Information Block Start

A KEGG organism pathway
Organism: Candidatus Fokinia solitaria (Prokaryotes > Bacteria > Alphaproteobacteria > Fokinia)

Reactions:
* Ubiquinone + NADH + H+ => Ubiquinol + NAD+. Ubiquinone + NADH + H+ + 4 H+ <=> Ubiquinol + NAD+ + 4 H+ (R11945, EC 7.1.1.2). Catalysed by NADH-quinone oxidoreductase subunit A: Fsol_00229; NADH-quinone oxidoreductase subunit C: Fsol_00677; NADH-quinone oxidoreductase subunit D: Fsol_00605; NADH-quinone oxidoreductase subunit E: Fsol_00239; NADH-quinone oxidoreductase subunit F: Fsol_00298; NADH-quinone oxidoreductase subunit G: Fsol_00595; NADH-quinone oxidoreductase subunit H: Fsol_00043; NADH-quinone oxidoreductase subunit I: Fsol_00143; NADH-quinone oxidoreductase subunit J: Fsol_00093; NADH-quinone oxidoreductase subunit K: Fsol_00275; NADH-quinone oxidoreductase subunit L: Fsol_00106; NADH-quinone oxidoreductase subunit M: Fsol_00272; NADH-quinone oxidoreductase subunit N: Fsol_00307; NADH dehydrogenase (ubiquinone) Fe-S protein 7: Fsol_00718.

Other genes on the map:
* Fsol_00216: ETC complex I subunit conserved region [K03937]
* Fsol_00014: cytochrome bd ubiquinol oxidase I/II subunit 1 [K00425; EC 7.1.1.7]
* Fsol_00732: cytochrome bd ubiquinol oxidase I/II subunit 2 [K00426; EC 7.1.1.7]
* Fsol_00221: ATP synthase subunit alpha [K02111; EC 7.1.2.2, 7.2.2.1]
* Fsol_00167: ATP synthase subunit beta [K02112; EC 7.1.2.2, 7.2.2.1]
* Fsol_00299: ATP synthase gamma chain [K02115]
* Fsol_00570: ATP synthase subunit a [K02108]
* Fsol_00035: ATP synthase subunit c [K02110]
* Fsol_00342: Inorganic pyrophosphatase [K01507; EC 3.6.1.1]

Name of this pathway: Oxidative phosphorylation - Candidatus Fokinia solitaria
KEGG pathway fso00190
Class: Metabolism > Energy metabolism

Information Block End

● **Problem**
For the material, find the number of lines holding the word "pathway" and give that figure and nothing more.

● **Solution to this exercise**
3